• **Exercise brief**: Could you write the entries out again, exactly as they appear?

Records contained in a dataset

● ● ● ● ●

One subsystem of model_Formicicum_BIT2 (pg42876/Formicicum_project), a genome-scale metabolic model of an organism or community that the file does not name: 23 reactions and 12 genes.
The model file names no subsystems; reactions are grouped by the subsystem or pathway that their identifiers have in BiGG, VMH, KEGG or MetaCyc.

1. h_c + nadh_c + 25dhpp_c → nad_c + 25dthpp_c
   H+ + NADH + 2 5 Diamino 6 hydroxy 4 5 phosphoribosylamino pyrimidine => 2 5 diamino 6 ribitylamino 4 3H pyrimidinone 5 phosphate + NAD+  (cytosol)
   Genes: EKF85416 and EKF85677

2. gtp_c + h_c + 2plac__L_c → ppi_c + lppg_c, EC 2.7.7.68
   H+ + 2-phospho-L-lactate + GTP => Diphosphate + Lactyl-(2)-diphospho-(5')-guanosine  (cytosol)
   Genes: EKF85379

3. ddhrb_c + lppg_c → gmp_c + h_c + f420_0_c, EC 2.7.8.28
   Lactyl-(2)-diphospho-(5')-guanosine + 7,8-didemethyl-8-hydroxy-5-deazariboflavin => H+ + GMP + Coenzyme ferredoxin 420-0  (cytosol)
   Genes: EKF86124

4. glu__L_c + gtp_c + f420_0_c → gdp_c + h_c + pi_c + f420_1_c, EC 6.3.2.31
   L-Glutamate + Coenzyme ferredoxin 420-0 + GTP => GDP + H+ + Phosphate + Coenzyme ferredoxin 420-1  (cytosol)
   Genes: EKF86126

5. glu__L_c + gtp_c + f420_1_c → gdp_c + h_c + pi_c + f420_2_c, EC 6.3.2.34
   L-Glutamate + GTP + Coenzyme ferredoxin 420-1 => GDP + H+ + Phosphate + Coenzyme ferredoxin 420-2 (oxidized)  (cytosol)
   Genes: EKF86126

6. h_c + ipdp_c + nadh_c + f420_2_c → dmpp_c + nad_c + f420_2h2_c
   H+ + NADH + Isopentenyl diphosphate + Coenzyme ferredoxin 420-2 (oxidized) => NAD+ + Coenzyme ferredoxin 420-2 (reduced) + Dimethylallyl diphosphate  (cytosol)
   Genes: EKF85909

7. h_c + ipdp_c + nadph_c + f420_2_c → dmpp_c + nadp_c + f420_2h2_c
   H+ + NADPH + Isopentenyl diphosphate + Coenzyme ferredoxin 420-2 (oxidized) => NADP+ + Coenzyme ferredoxin 420-2 (reduced) + Dimethylallyl diphosphate  (cytosol)
   Genes: EKF85909

8. glu__L_c + gtp_c + f420_2_c → gdp_c + h_c + pi_c + f420_3_c
   L-Glutamate + GTP + Coenzyme ferredoxin 420-2 (oxidized) => GDP + H+ + Phosphate + Coenzyme ferredoxin 420-3  (cytosol)
   Genes: EKF86126

9. glu__L_c + gtp_c + f420_3_c → gdp_c + h_c + pi_c + f420_4_c
   L-Glutamate + GTP + Coenzyme ferredoxin 420-3 => GDP + H+ + Phosphate + Coenzyme ferredoxin 420-4  (cytosol)
   Genes: EKF86126

10. glu__L_c + gtp_c + f420_4_c → gdp_c + h_c + pi_c + f420_5_c
   L-Glutamate + GTP + Coenzyme ferredoxin 420-4 => Coenzyme ferredoxin 420-5 + GDP + H+ + Phosphate  (cytosol)
   Genes: EKF86126

11. glu__L_c + gtp_c + f420_5_c → gdp_c + h_c + pi_c + f420_6_c
   Coenzyme ferredoxin 420-5 + L-Glutamate + GTP => GDP + H+ + Coenzyme ferredoxin 420-6 + Phosphate  (cytosol)
   Genes: EKF86126

12. glu__L_c + gtp_c + f420_6_c → gdp_c + h_c + pi_c + f420_7_c
   Coenzyme ferredoxin 420-6 + L-Glutamate + GTP => Coenzyme ferredoxin 420-7 + GDP + H+ + Phosphate  (cytosol)
   Genes: EKF86126

13. gtp_c + f420_2_c → ppi_c + f390g_c, EC 2.7.7.
   GTP + Coenzyme ferredoxin 420-2 (oxidized) => Diphosphate + Coenzyme F390 (guanosine)  (cytosol)
   Genes: EKF86456 or EKF84695

14. atp_c + f420_2_c → ppi_c + f390a_c, EC 2.7.7.
   ATP + Coenzyme ferredoxin 420-2 (oxidized) => Diphosphate + Coenzyme F390 (adenosine)  (cytosol)
   Genes: EKF86456 or EKF84695

15. 34hpp_c + 4r5au_c + h2o_c + 2.0 nadp_c → 2.0 h_c + 2.0 nadph_c + nh4_c + oxa_c + ddhrb_c
   2 NADP+ + 3-(4-Hydroxyphenyl)pyruvate + 4-(1-D-Ribitylamino)-5-aminouracil + H2O => 2 H+ + 2 NADPH + Ammonium + Oxalate + 7,8-didemethyl-8-hydroxy-5-deazariboflavin  (cytosol)

16. nicrnt_c + 5hbzid_c → h_c + nac_c + 5pr5hbz_c
   Nicotinate D-ribonucleotide + 5-hydroxybenzimidazole => H+ + Nicotinate + N1-(5-Phospho-alpha-D-ribosyl)-5-hydroxybenzimidazole  (cytosol)
   Genes: EKF86943

17. h2o_c + 5pr5hbz_c → pi_c + r5hbzi_c
   H2O + N1-(5-Phospho-alpha-D-ribosyl)-5-hydroxybenzimidazole => N1-(alpha-D-ribosyl)-5-hydroxybenzimidazole + Phosphate  (cytosol)
   Genes: EKF85698

18. agdpcbi_c + r5hbzi_c → gmp_c + h_c + adocblhbi_c
   N1-(alpha-D-ribosyl)-5-hydroxybenzimidazole + Adenosine-GDP-cobinamide => H+ + Adenosylcobalamin-HBI + GMP  (cytosol)
   Genes: EKF85697

19. appl_c + atp_c → adp_c + h_c + applp_c
   ATP + 1-Aminopropan-2-ol => H+ + D-1-Aminopropan-2-ol O-phosphate + ADP  (cytosol)
   Genes: EKF85698

20. h_c + nadh_c + 3spyr_c → nad_c + sl__L_c, EC 1.1.1.310
   H+ + NADH + 3-Sulfopyruvate => Sl L c + NAD+  (cytosol)
   Genes: EKF85456

21. nadp_c + sl__L_c ⇌ h_c + nadph_c + 3spyr_c, EC 1.1.1.272
   NADP+ + Sl L c <=> H+ + NADPH + 3-Sulfopyruvate  (cytosol)
   Genes: EKF85456

22. mal__L_c + nadp_c ⇌ h_c + nadph_c + oaa_c, EC 1.1.1.299, 1.1.1.82
   NADP+ + L-Malate <=> H+ + Oxaloacetate + NADPH  (cytosol)
   Genes: EKF85456

23. h_c + nadh_c + oaa_c → mal__L_c + nad_c, EC 1.1.1.299, 1.1.1.37
   H+ + Oxaloacetate + NADH => L-Malate + NAD+  (cytosol)
   Genes: EKF85456

Genes: EKF85909, EKF85416, EKF85677, EKF85456, EKF85379, EKF86126, EKF86124, EKF86456, EKF84695, EKF85698, EKF86943, EKF85697

Subsystem: Vitamins & Cofactor Biosynthesis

● ● ● ● ●

• **Response below**:
One subsystem of model_Formicicum_BIT2 (pg42876/Formicicum_project), a genome-scale metabolic model of an organism or community that the file does not name: 23 reactions and 12 genes.
The model file names no subsystems; reactions are grouped by the subsystem or pathway that their identifiers have in BiGG, VMH, KEGG or MetaCyc.

1. h_c + nadh_c + 25dhpp_c → nad_c + 25dthpp_c
   H+ + NADH + 2 5 Diamino 6 hydroxy 4 5 phosphoribosylamino pyrimidine => 2 5 diamino 6 ribitylamino 4 3H pyrimidinone 5 phosphate + NAD+  (cytosol)
   Genes: EKF85416 and EKF85677

2. gtp_c + h_c + 2plac__L_c → ppi_c + lppg_c, EC 2.7.7.68
   H+ + 2-phospho-L-lactate + GTP => Diphosphate + Lactyl-(2)-diphospho-(5')-guanosine  (cytosol)
   Genes: EKF85379

3. ddhrb_c + lppg_c → gmp_c + h_c + f420_0_c, EC 2.7.8.28
   Lactyl-(2)-diphospho-(5')-guanosine + 7,8-didemethyl-8-hydroxy-5-deazariboflavin => H+ + GMP + Coenzyme ferredoxin 420-0  (cytosol)
   Genes: EKF86124

4. glu__L_c + gtp_c + f420_0_c → gdp_c + h_c + pi_c + f420_1_c, EC 6.3.2.31
   L-Glutamate + Coenzyme ferredoxin 420-0 + GTP => GDP + H+ + Phosphate + Coenzyme ferredoxin 420-1  (cytosol)
   Genes: EKF86126

5. glu__L_c + gtp_c + f420_1_c → gdp_c + h_c + pi_c + f420_2_c, EC 6.3.2.34
   L-Glutamate + GTP + Coenzyme ferredoxin 420-1 => GDP + H+ + Phosphate + Coenzyme ferredoxin 420-2 (oxidized)  (cytosol)
   Genes: EKF86126

6. h_c + ipdp_c + nadh_c + f420_2_c → dmpp_c + nad_c + f420_2h2_c
   H+ + NADH + Isopentenyl diphosphate + Coenzyme ferredoxin 420-2 (oxidized) => NAD+ + Coenzyme ferredoxin 420-2 (reduced) + Dimethylallyl diphosphate  (cytosol)
   Genes: EKF85909

7. h_c + ipdp_c + nadph_c + f420_2_c → dmpp_c + nadp_c + f420_2h2_c
   H+ + NADPH + Isopentenyl diphosphate + Coenzyme ferredoxin 420-2 (oxidized) => NADP+ + Coenzyme ferredoxin 420-2 (reduced) + Dimethylallyl diphosphate  (cytosol)
   Genes: EKF85909

8. glu__L_c + gtp_c + f420_2_c → gdp_c + h_c + pi_c + f420_3_c
   L-Glutamate + GTP + Coenzyme ferredoxin 420-2 (oxidized) => GDP + H+ + Phosphate + Coenzyme ferredoxin 420-3  (cytosol)
   Genes: EKF86126

9. glu__L_c + gtp_c + f420_3_c → gdp_c + h_c + pi_c + f420_4_c
   L-Glutamate + GTP + Coenzyme ferredoxin 420-3 => GDP + H+ + Phosphate + Coenzyme ferredoxin 420-4  (cytosol)
   Genes: EKF86126

10. glu__L_c + gtp_c + f420_4_c → gdp_c + h_c + pi_c + f420_5_c
   L-Glutamate + GTP + Coenzyme ferredoxin 420-4 => Coenzyme ferredoxin 420-5 + GDP + H+ + Phosphate  (cytosol)
   Genes: EKF86126

11. glu__L_c + gtp_c + f420_5_c → gdp_c + h_c + pi_c + f420_6_c
   Coenzyme ferredoxin 420-5 + L-Glutamate + GTP => GDP + H+ + Coenzyme ferredoxin 420-6 + Phosphate  (cytosol)
   Genes: EKF86126

12. glu__L_c + gtp_c + f420_6_c → gdp_c + h_c + pi_c + f420_7_c
   Coenzyme ferredoxin 420-6 + L-Glutamate + GTP => Coenzyme ferredoxin 420-7 + GDP + H+ + Phosphate  (cytosol)
   Genes: EKF86126

13. gtp_c + f420_2_c → ppi_c + f390g_c, EC 2.7.7.
   GTP + Coenzyme ferredoxin 420-2 (oxidized) => Diphosphate + Coenzyme F390 (guanosine)  (cytosol)
   Genes: EKF86456 or EKF84695

14. atp_c + f420_2_c → ppi_c + f390a_c, EC 2.7.7.
   ATP + Coenzyme ferredoxin 420-2 (oxidized) => Diphosphate + Coenzyme F390 (adenosine)  (cytosol)
   Genes: EKF86456 or EKF84695

15. 34hpp_c + 4r5au_c + h2o_c + 2.0 nadp_c → 2.0 h_c + 2.0 nadph_c + nh4_c + oxa_c + ddhrb_c
   2 NADP+ + 3-(4-Hydroxyphenyl)pyruvate + 4-(1-D-Ribitylamino)-5-aminouracil + H2O => 2 H+ + 2 NADPH + Ammonium + Oxalate + 7,8-didemethyl-8-hydroxy-5-deazariboflavin  (cytosol)

16. nicrnt_c + 5hbzid_c → h_c + nac_c + 5pr5hbz_c
   Nicotinate D-ribonucleotide + 5-hydroxybenzimidazole => H+ + Nicotinate + N1-(5-Phospho-alpha-D-ribosyl)-5-hydroxybenzimidazole  (cytosol)
   Genes: EKF86943

17. h2o_c + 5pr5hbz_c → pi_c + r5hbzi_c
   H2O + N1-(5-Phospho-alpha-D-ribosyl)-5-hydroxybenzimidazole => N1-(alpha-D-ribosyl)-5-hydroxybenzimidazole + Phosphate  (cytosol)
   Genes: EKF85698

18. agdpcbi_c + r5hbzi_c → gmp_c + h_c + adocblhbi_c
   N1-(alpha-D-ribosyl)-5-hydroxybenzimidazole + Adenosine-GDP-cobinamide => H+ + Adenosylcobalamin-HBI + GMP  (cytosol)
   Genes: EKF85697

19. appl_c + atp_c → adp_c + h_c + applp_c
   ATP + 1-Aminopropan-2-ol => H+ + D-1-Aminopropan-2-ol O-phosphate + ADP  (cytosol)
   Genes: EKF85698

20. h_c + nadh_c + 3spyr_c → nad_c + sl__L_c, EC 1.1.1.310
   H+ + NADH + 3-Sulfopyruvate => Sl L c + NAD+  (cytosol)
   Genes: EKF85456

21. nadp_c + sl__L_c ⇌ h_c + nadph_c + 3spyr_c, EC 1.1.1.272
   NADP+ + Sl L c <=> H+ + NADPH + 3-Sulfopyruvate  (cytosol)
   Genes: EKF85456

22. mal__L_c + nadp_c ⇌ h_c + nadph_c + oaa_c, EC 1.1.1.299, 1.1.1.82
   NADP+ + L-Malate <=> H+ + Oxaloacetate + NADPH  (cytosol)
   Genes: EKF85456

23. h_c + nadh_c + oaa_c → mal__L_c + nad_c, EC 1.1.1.299, 1.1.1.37
   H+ + Oxaloacetate + NADH => L-Malate + NAD+  (cytosol)
   Genes: EKF85456

Genes: EKF85909, EKF85416, EKF85677, EKF85456, EKF85379, EKF86126, EKF86124, EKF86456, EKF84695, EKF85698, EKF86943, EKF85697

Subsystem: Vitamins & Cofactor Biosynthesis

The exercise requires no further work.